Действительно, Прерия ночью была другой планетой, чем днем, столица – другим городом, а люди их населяющие – другим народом. Большая Ночь странно изменяла все тут. И Киму стоило немалых усилий вновь узнавать ставшие уже было привычными улицы городского центра. Никак не кончающий моросить мелкий дождик делал странствие по ним особо путанным и неуютным. На кар Энни он чуть было не налетел в тот момент, когда уже решил, что вконец потерял его позорнейшим образом.

Полуспортивный Тендресс был припаркован у нелепой громады древнего Почтамта наредкость неожиданным образом. Ким только крякнул, счастливо избежав необходимости вписаться бампером в имущество корпункта Гэлэкси ньюс. Выйдя из кара, поежился под сеющимся дождиком, окинул взглядом многоэтажную, похожую на док для дирижаблей, громаду здания. Задача нахождения иголки в стоге сена стояла перед ним в совершенно правильном масштабе – если принять во внимание размеры Почтамта и комплекцию Энни.

Войдя в широченные двери архитектурной громады, он понял, однако, что Черт все-таки не так страшен, как его малюют.
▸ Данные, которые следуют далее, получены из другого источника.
# Hypohidrotic ectodermal dysplasia with immunodeficiency ORPHA:98813

Organism: Homo sapiens
Source: Enrichr library Orphanet Augmented 2021
Set type: genes associated with a disease
Resource: http://www.orphadata.org/

Genes (102):
- ABTB1 (ankyrin repeat and BTB domain containing 1)
- ADAM8 (ADAM metallopeptidase domain 8)
- ADGRE5 (adhesion G protein-coupled receptor E5)
- ARAF (A-Raf proto-oncogene, serine/threonine kinase)
- ARHGAP45 (Rho GTPase activating protein 45)
- ARHGEF1 (Rho guanine nucleotide exchange factor 1)
- ARID5A (AT-rich interaction domain 5A)
- ARPC1B (actin related protein 2/3 complex subunit 1B)
- ARRDC2 (arrestin domain containing 2)
- BATF (basic leucine zipper ATF-like transcription factor)
- BCL2A1 (BCL2 related protein A1)
- BCL3 (BCL3 transcription coactivator)
- CARD19 (caspase recruitment domain family member 19)
- CCL4 (C-C motif chemokine ligand 4)
- CIB1 (calcium and integrin binding 1)
- CIMAP1B (ciliary microtubule associated protein 1B)
- CNPY3 (canopy FGF signaling regulator 3)
- CSRNP1 (cysteine and serine rich nuclear protein 1)
- EFHD2 (EF-hand domain family member D2)
- EHD1 (EH domain containing 1)
- ELL (elongation factor for RNA polymerase II)
- FERMT3 (FERM domain containing kindlin 3)
- GADD45B (growth arrest and DNA damage inducible beta)
- GMIP (GEM interacting protein)
- GPR108 (G protein-coupled receptor 108)
- GPSM3 (G protein signaling modulator 3)
- HCG4P11 (HLA complex group 4 pseudogene 11)
- HCST (hematopoietic cell signal transducer)
- ICAM3 (intercellular adhesion molecule 3)
- IFI30 (IFI30 lysosomal thiol reductase)
- IFI35 (interferon induced protein 35)
- IGFLR1 (IGF like family receptor 1)
- IKBKG (inhibitor of nuclear factor kappa B kinase regulatory subunit gamma)
- IL15RA (interleukin 15 receptor subunit alpha)
- IL4R (interleukin 4 receptor)
- IRF1 (interferon regulatory factor 1)
- IRF7 (interferon regulatory factor 7)
- IRF9 (interferon regulatory factor 9)
- ISG20 (interferon stimulated exonuclease gene 20)
- ITGB2 (integrin subunit beta 2)
- JUNB (JunB proto-oncogene, AP-1 transcription factor subunit)
- LSP1 (lymphocyte specific protein 1)
- LTB (lymphotoxin beta)
- MAP2K3 (mitogen-activated protein kinase kinase 3)
- MAP3K8 (mitogen-activated protein kinase kinase kinase 8)
- MYD88 (MYD88 innate immune signal transduction adaptor)
- NCF1C (neutrophil cytosolic factor 1C (pseudogene))
- NFKB1 (nuclear factor kappa B subunit 1)
- NFKB2 (nuclear factor kappa B subunit 2)
- NFKBIA (NFKB inhibitor alpha)
- NFKBID (NFKB inhibitor delta)
- NFKBIE (NFKB inhibitor epsilon)
- NINJ1 (ninjurin 1)
- NLRC5 (NLR family CARD domain containing 5)
- NR1H2 (nuclear receptor subfamily 1 group H member 2)
- OASL (2'-5'-oligoadenylate synthetase like)
- ORAI1 (ORAI calcium release-activated calcium modulator 1)
- OSM (oncostatin M)
- PARP10 (poly(ADP-ribose) polymerase family member 10)
- PIM3 (Pim-3 proto-oncogene, serine/threonine kinase)
- PLK3 (polo like kinase 3)
- POLD4 (DNA polymerase delta 4, accessory subunit)
- PSMB10 (proteasome 20S subunit beta 10)
- PSME1 (proteasome activator subunit 1)
- RASSF1 (Ras association domain family member 1)
- RELA (RELA proto-oncogene, NF-kB subunit)
- RELB (RELB proto-oncogene, NF-kB subunit)
- RGS19 (regulator of G protein signaling 19)
- RHBDF2 (rhomboid 5 homolog 2)
- RHOG (ras homolog family member G)
- RNF166 (ring finger protein 166)
- RNPEPL1 (arginyl aminopeptidase like 1)
- S1PR4 (sphingosine-1-phosphate receptor 4)
- SCO2 (synthesis of cytochrome C oxidase 2)
- SHKBP1 (SH3KBP1 binding protein 1)
- SIPA1 (signal-induced proliferation-associated 1)
- SIRT7 (sirtuin 7)
- SLC10A3 (solute carrier family 10 member 3)
- SQOR (sulfide quinone oxidoreductase)
- STK10 (serine/threonine kinase 10)
- STX11 (syntaxin 11)
- STX4 (syntaxin 4)
- TAP1 (transporter 1, ATP binding cassette subfamily B member)
- TAPBP (TAP binding protein)
- TAPBPL (TAP binding protein like)
- TBC1D10A (TBC1 domain family member 10A)
- TCIRG1 (T cell immune regulator 1, ATPase H+ transporting V0 subunit a3)
- TICAM1 (TIR domain containing adaptor molecule 1)
- TINF2 (TERF1 interacting nuclear factor 2)
- TNF (tumor necrosis factor)
- TNFAIP3 (TNF alpha induced protein 3)
- TNFRSF4 (TNF receptor superfamily member 4)
- TNIP1 (TNFAIP3 interacting protein 1)
- TNIP2 (TNFAIP3 interacting protein 2)
- TRADD (TNFRSF1A associated via death domain)
- TREX1 (three prime repair exonuclease 1)
- TYK2 (tyrosine kinase 2)
- TYMP (thymidine phosphorylase)
- VASP (vasodilator stimulated phosphoprotein)
- ZC3H12A (zinc finger CCCH-type containing 12A)
- ZFP36 (ZFP36 zinc finger CCCH-type)
- ZNF524 (zinc finger protein 524)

Что до Энни, то она знала это всегда.

Когда-то – в худые времена Изоляции, когда дороги Республик Прерии всерьез переходили с электротяги на гужевую, для спасения энергетики начали строить электростанции на угле и нефти, а высокие технологии шли на убыль, бумажная документация расцвела на планете пышным цветом. Люди узнавали новости из газет, учились читать по отпечатанным на бумаге книжкам в картонных переплетах и писали друг другу обширные, на многих страницах письма – личные и деловые. И все эти горы бумаги армии служащих прокачивали через конвейеры, сортировочные столы и конторки огромного каменного улья, воздвигнутого на перекрестке проспектов Фрейда и Павлова.